Supplied material below:

* Retinol <=> Retinal. Retinol + NADP+ <=> Retinal + NADPH + H+ (R08379, EC 1.1.1.300). Catalysed by short-chain dehydrogenase/reductase 3: 105320167; dehydrogenase/reductase SDR family member 4: 105336995; retinol dehydrogenase 12: 105319929, 105320689, 105323007, 105325454, 105332778, 105342208, 105345933, 105345934, 105346542, 117680377, 117680392; retinol dehydrogenase 13: 105341249, 117680493.
* Links Retinol and Retinyl ester. Phosphatidylcholine + Retinol <=> 2-Acyl-sn-glycero-3-phosphocholine + Retinyl ester (R08387, EC 2.3.1.135). Catalysed by phosphatidylcholine-retinol O-acyltransferase: 105325359, 105325365, 117681093.
* CoA <=> Acyl-carrier protein. CoA + Apo-[acyl-carrier protein] <=> Adenosine 3',5'-bisphosphate + Acyl-carrier protein (R01625, EC 2.7.8.-). Catalysed by 4'-phosphopantetheinyl transferase: 117681502.
* Acetyl-CoA <=> Malonyl-CoA. Malonyl-CoA <=> Acetyl-CoA + CO2 (R00233, EC 4.1.1.9). Catalysed by malonyl-CoA decarboxylase: 105348931.
* Malonyl-CoA <=> Very-long-chain 3-oxoacyl-CoA. Very-long-chain acyl-CoA + Malonyl-CoA <=> Very-long-chain 3-oxoacyl-CoA + CO2 + CoA (R10825, EC 2.3.1.199). Catalysed by elongation of very long chain fatty acids protein 6: 105333877; elongation of very long chain fatty acids protein 2: 105348487; elongation of very long chain fatty acids protein 5: 105348990; elongation of very long chain fatty acids protein 4: 105317417, 105320683, 105324573, 105342352, 105344648, 105344649, 117684788; elongation of very long chain fatty acids protein 7: 105341237.
* Acetoacetyl-CoA <=> Acetoacetate. Succinyl-CoA + Acetoacetate <=> Succinate + Acetoacetyl-CoA (R00410, EC 2.8.3.5). Catalysed by 3-oxoacid CoA-transferase: 105334265.
* Acetoacetyl-CoA <=> Acetoacetate. ATP + Acetoacetate + CoA <=> AMP + Diphosphate + Acetoacetyl-CoA (R01357, EC 6.2.1.16). Catalysed by acetoacetyl-CoA synthetase: 105328951.
* Cholesterol <=> Cholesterol sulfate. Cholesterol + Sulfate <=> Cholesterol sulfate + H2O (R08941, EC 3.1.6.2). Catalysed by steryl-sulfatase: 105341386.
* Cholesterol <=> Cholesterol sulfate. Cholesterol + 3'-Phosphoadenylyl sulfate <=> Cholesterol sulfate + Adenosine 3',5'-bisphosphate (R08977, EC 2.8.2.2). Catalysed by alcohol sulfotransferase: 105336931, 117682159.
* Cholesterol <=> 7-Dehydrocholesterol. Cholesterol + Oxygen + NADH + H+ <=> 7-Dehydrocholesterol + NAD+ + 2 H2O (R11007, EC 1.14.19.21). Catalysed by cholesterol 7-desaturase: 105340983, 105340985.
* Cholesterol <=> 7-Dehydrocholesterol. Cholesterol + Oxygen + NADPH + H+ <=> 7-Dehydrocholesterol + NADP+ + 2 H2O (R11008, EC 1.14.19.21). Catalysed by cholesterol 7-desaturase: 105340983, 105340985.
* Episterol <=> 5,7,24(28)-Ergostatrienol. Episterol + 2 Ferrocytochrome b5 + Oxygen + 2 H+ <=> 5,7,24(28)-Ergostatrienol + 2 Ferricytochrome b5 + 2 H2O (R07505). Catalysed by Delta7-sterol 5-desaturase: 105323181, 105323182, 105348227.
* 24-Methylenecholesterol <=> 24-epi-Campesterol. 24-Methylenecholesterol + NADPH + H+ <=> 24-epi-Campesterol + NADP+ (R11096, EC 1.3.1.-). Catalysed by Delta24-sterol reductase: 105347433.
* beta-Alanine <=> beta-Alanyl-L-lysine. ATP + L-Lysine + beta-Alanine <=> ADP + Orthophosphate + beta-Alanyl-L-lysine (R00910, EC 6.3.2.11). Catalysed by carnosine synthase: 105317679, 105324334, 105346080.
* beta-Alanine <=> Carnosine. ATP + L-Histidine + beta-Alanine <=> ADP + Orthophosphate + Carnosine (R01164, EC 6.3.2.11). Catalysed by carnosine synthase: 105317679, 105324334, 105346080.
* Carnosine <=> beta-Alanyl-N(pi)-methyl-L-histidine. S-Adenosyl-L-methionine + Carnosine <=> S-Adenosyl-L-homocysteine + beta-Alanyl-N(pi)-methyl-L-histidine (R02144, EC 2.1.1.22). Catalysed by carnosine N-methyltransferase: 105323299, 117687888.
* beta-Alanine <=> Carnosine. Carnosine + H2O <=> beta-Alanine + L-Histidine (R01166, EC 3.4.13.18). Catalysed by cytosolic nonspecific dipeptidase: 105342026, 105342027.
* beta-Alanine + N(pi)-Methyl-L-histidine <=> beta-Alanyl-N(pi)-methyl-L-histidine. ATP + N(pi)-Methyl-L-histidine + beta-Alanine <=> ADP + Orthophosphate + beta-Alanyl-N(pi)-methyl-L-histidine (R03286, EC 6.3.2.11). Catalysed by carnosine synthase: 105317679, 105324334, 105346080.
* 3-Oxopropanoate <=> beta-Alanine. beta-Alanine + 2-Oxoglutarate <=> 3-Oxopropanoate + L-Glutamate (R00908, EC 2.6.1.19). Catalysed by 4-aminobutyrate aminotransferase / (S)-3-amino-2-methylpropionate transaminase: 105331957, 105335508.
* Propanoyl-CoA <=> (S)-Methylmalonyl-CoA. (S)-Methylmalonyl-CoA <=> Propanoyl-CoA + CO2 (R00923, EC 4.1.1.-). Catalysed by ethylmalonyl-CoA/methylmalonyl-CoA decarboxylase: 105325046.
* Methylmalonate <=> (R)-Methylmalonyl-CoA. Methylmalonate + CoA + ATP <=> (R)-Methylmalonyl-CoA + AMP + Diphosphate (R03383, EC 6.2.1.-). Catalysed by malonyl-CoA/methylmalonyl-CoA synthetase: 105342284.
* Propanoyl-CoA <=> 2-Methylacetoacetyl-CoA. Propanoyl-CoA + Acetyl-CoA <=> CoA + 2-Methylacetoacetyl-CoA (R00927, EC 2.3.1.16). Catalysed by acetyl-CoA acyltransferase 2: 105320064; acetyl-CoA acyltransferase: 105342065; acetyl-CoA acyltransferase 1: 105319875.
* Propanoyl-CoA <=> Enzyme N6-(S-propyldihydrolipoyl)lysine. Propanoyl-CoA + Enzyme N6-(dihydrolipoyl)lysine <=> CoA + Enzyme N6-(S-propyldihydrolipoyl)lysine (R10998, EC 2.3.1.168). Catalysed by 2-oxoisovalerate dehydrogenase E2 component (dihydrolipoyl transacylase): 105318507.
* 2,5-Dichloro-4-oxohex-2-enedioate <=> 2,5-Dichloro-carboxymethylenebut-2-en-4-olide. 2,5-Dichloro-carboxymethylenebut-2-en-4-olide + H2O <=> 2,5-Dichloro-4-oxohex-2-enedioate (R06835, EC 3.1.1.45). Catalysed by carboxymethylenebutenolidase: 105335700.
* L-Glutamate <=> L-Glutamine. L-Glutamine + H2O <=> L-Glutamate + Ammonia (R00256, EC 3.5.1.2, 6.3.5.5). Catalysed by glutaminase: 105333635; carbamoyl-phosphate synthase / aspartate carbamoyltransferase / dihydroorotase: 105319299.
* 2-Oxoglutaramate <=> 2-Oxoglutarate. 2-Oxoglutaramate + H2O <=> 2-Oxoglutarate + Ammonia (R00269, EC 3.5.1.3). Catalysed by omega-amidase: 105327306, 105346543.
* 2-Oxoglutarate <=> L-Glutamate. 2 L-Glutamate + NAD+ <=> L-Glutamine + 2-Oxoglutarate + NADH + H+ (R00093, EC 1.4.1.14). Catalysed by glutamate synthase (NADH): 105337796.
* L-Glutamate <=> (S)-1-Pyrroline-5-carboxylate. (S)-1-Pyrroline-5-carboxylate + NAD+ + 2 H2O <=> L-Glutamate + NADH + H+ (R00707, EC 1.2.1.88). Catalysed by 1-pyrroline-5-carboxylate dehydrogenase: 105347830.
* 2-Oxoglutarate <=> L-Glutamate. L-Glutamate + NAD+ + H2O <=> 2-Oxoglutarate + Ammonia + NADH + H+ (R00243, EC 1.4.1.3). Catalysed by glutamate dehydrogenase (NAD(P)+): 105348957.
* Glycine + 2-Oxoglutarate <=> Glyoxylate + L-Glutamate. Glycine + H2O + Oxygen <=> Glyoxylate + Ammonia + Hydrogen peroxide (R00366, EC 1.4.3.3). Catalysed by D-amino-acid oxidase: 105322199, 105346483.
* Glyoxylate <=> Glycolate. Glycolate + NADP+ <=> Glyoxylate + NADPH + H+ (R00465, EC 1.1.1.79). Catalysed by glyoxylate/hydroxypyruvate reductase: 105336882, 105338913, 105340243, 105341870, 105343645.
* Glyoxylate <=> (4R)-4-Hydroxy-2-oxoglutarate. (4R)-4-Hydroxy-2-oxoglutarate <=> Pyruvate + Glyoxylate (R00471, EC 4.1.3.16). Catalysed by 4-hydroxy-2-oxoglutarate aldolase: 105328725.
* (4R)-4-Hydroxy-2-oxoglutarate <=> L-erythro-4-Hydroxyglutamate. L-erythro-4-Hydroxyglutamate + 2-Oxoglutarate <=> (4R)-4-Hydroxy-2-oxoglutarate + L-Glutamate (R05052, EC 2.6.1.1). Catalysed by aspartate aminotransferase, cytoplasmic: 105330192; aspartate aminotransferase, mitochondrial: 105318268.
* L-erythro-4-Hydroxyglutamate <=> L-1-Pyrroline-3-hydroxy-5-carboxylate. L-1-Pyrroline-3-hydroxy-5-carboxylate + NAD+ + 2 H2O <=> L-erythro-4-Hydroxyglutamate + NADH + H+ (R04444, EC 1.2.1.88). Catalysed by 1-pyrroline-5-carboxylate dehydrogenase: 105347830.
* L-erythro-4-Hydroxyglutamate <=> L-1-Pyrroline-3-hydroxy-5-carboxylate. L-1-Pyrroline-3-hydroxy-5-carboxylate + NADP+ + 2 H2O <=> L-erythro-4-Hydroxyglutamate + NADPH + H+ (R04445, EC 1.2.1.88). Catalysed by 1-pyrroline-5-carboxylate dehydrogenase: 105347830.
* L-erythro-4-Hydroxyglutamate <=> L-4-Hydroxyglutamate semialdehyde. L-erythro-4-Hydroxyglutamate + NADH + H+ <=> L-4-Hydroxyglutamate semialdehyde + NAD+ + H2O (R05051, EC 1.2.1.88). Catalysed by 1-pyrroline-5-carboxylate dehydrogenase: 105347830.
* L-Serine + Glyoxylate <=> Glycine + Hydroxypyruvate. L-Serine + Pyruvate <=> Hydroxypyruvate + L-Alanine (R00585, EC 2.6.1.51). Catalysed by alanine-glyoxylate transaminase / serine-glyoxylate transaminase / serine-pyruvate transaminase: 105331916.
* Pyridoxine <=> Pyridoxine phosphate. ATP + Pyridoxine <=> ADP + Pyridoxine phosphate (R01909, EC 2.7.1.35). Catalysed by pyridoxine kinase: 105338409, 117691252, 117691253.
* Pyridoxine <=> Pyridoxine phosphate. Pyridoxine + Orthophosphate <=> Pyridoxine phosphate + H2O (R01911, EC 3.1.3.74). Catalysed by pyridoxal phosphate phosphatase PHOSPHO2: 105338198, 117683734, 117683737, 117684006, 117684009.
* Hydroxypyruvate <=> 2-Hydroxy-3-oxopropanoate (R01394, EC 5.3.1.22). Catalysed by hydroxypyruvate isomerase: 105347426.
* Glycine <=> L-2-Amino-3-oxobutanoic acid. Acetyl-CoA + Glycine <=> CoA + L-2-Amino-3-oxobutanoic acid (R00371, EC 2.3.1.29). Catalysed by glycine C-acetyltransferase: 105333195.
* Glycine <=> L-Threonine. L-Threonine <=> Glycine + Acetaldehyde (R00751, EC 4.1.2.48). Catalysed by threonine aldolase: 105329466.
* L-Threonine <=> L-2-Amino-3-oxobutanoic acid. L-Threonine + NAD+ <=> L-2-Amino-3-oxobutanoic acid + NADH + H+ (R01465, EC 1.1.1.103). Catalysed by threonine 3-dehydrogenase: 105329265.
* D-Aspartate <=> Oxaloacetate. D-Aspartate + H2O + Oxygen <=> Oxaloacetate + Ammonia + Hydrogen peroxide (R00359, EC 1.4.3.1). Catalysed by D-aspartate oxidase: 105317035, 105324179, 105324457, 105339443.
* Acetate <=> Acetyl adenylate. ATP + Acetate <=> Diphosphate + Acetyl adenylate (R00316, EC 6.2.1.1). Catalysed by acetyl-CoA synthetase: 105318496, 105319828.
* Acetyl adenylate <=> Acetyl-CoA. Acetyl adenylate + CoA <=> AMP + Acetyl-CoA (R00236, EC 6.2.1.1). Catalysed by acetyl-CoA synthetase: 105318496, 105319828.
* Acetaldehyde <=> Acetate. Acetaldehyde + NAD+ + H2O <=> Acetate + NADH + H+ (R00710, EC 1.2.1.3). Catalysed by aldehyde dehydrogenase (NAD+): 105334225, 105344389; aldehyde dehydrogenase family 9 member A1: 105326193; aldehyde dehydrogenase family 7 member A1: 105327683.
* Acetaldehyde <=> Acetate. Acetaldehyde + NADP+ + H2O <=> Acetate + NADPH + H+ (R00711, EC 1.2.1.5). Catalysed by aldehyde dehydrogenase (NAD(P)+): 105330234.
* Pyruvate <=> (R)-Lactate. (R)-Lactate + 2 Ferricytochrome c <=> Pyruvate + 2 Ferrocytochrome c + 2 H+ (R00197, EC 1.1.2.4). Catalysed by D-lactate dehydrogenase (cytochrome): 105332855.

End of Supplied material.

- **Try it**: With the line holding "acyltransferase 1: 105319875." as the first and the line holding "(dihydrolipoyl transacylase): 105318507." as the last, please transcribe exactly the lines of the material above in that range and nothing else.

- **Output below**:
* Propanoyl-CoA <=> 2-Methylacetoacetyl-CoA. Propanoyl-CoA + Acetyl-CoA <=> CoA + 2-Methylacetoacetyl-CoA (R00927, EC 2.3.1.16). Catalysed by acetyl-CoA acyltransferase 2: 105320064; acetyl-CoA acyltransferase: 105342065; acetyl-CoA acyltransferase 1: 105319875.
* Propanoyl-CoA <=> Enzyme N6-(S-propyldihydrolipoyl)lysine. Propanoyl-CoA + Enzyme N6-(dihydrolipoyl)lysine <=> CoA + Enzyme N6-(S-propyldihydrolipoyl)lysine (R10998, EC 2.3.1.168). Catalysed by 2-oxoisovalerate dehydrogenase E2 component (dihydrolipoyl transacylase): 105318507.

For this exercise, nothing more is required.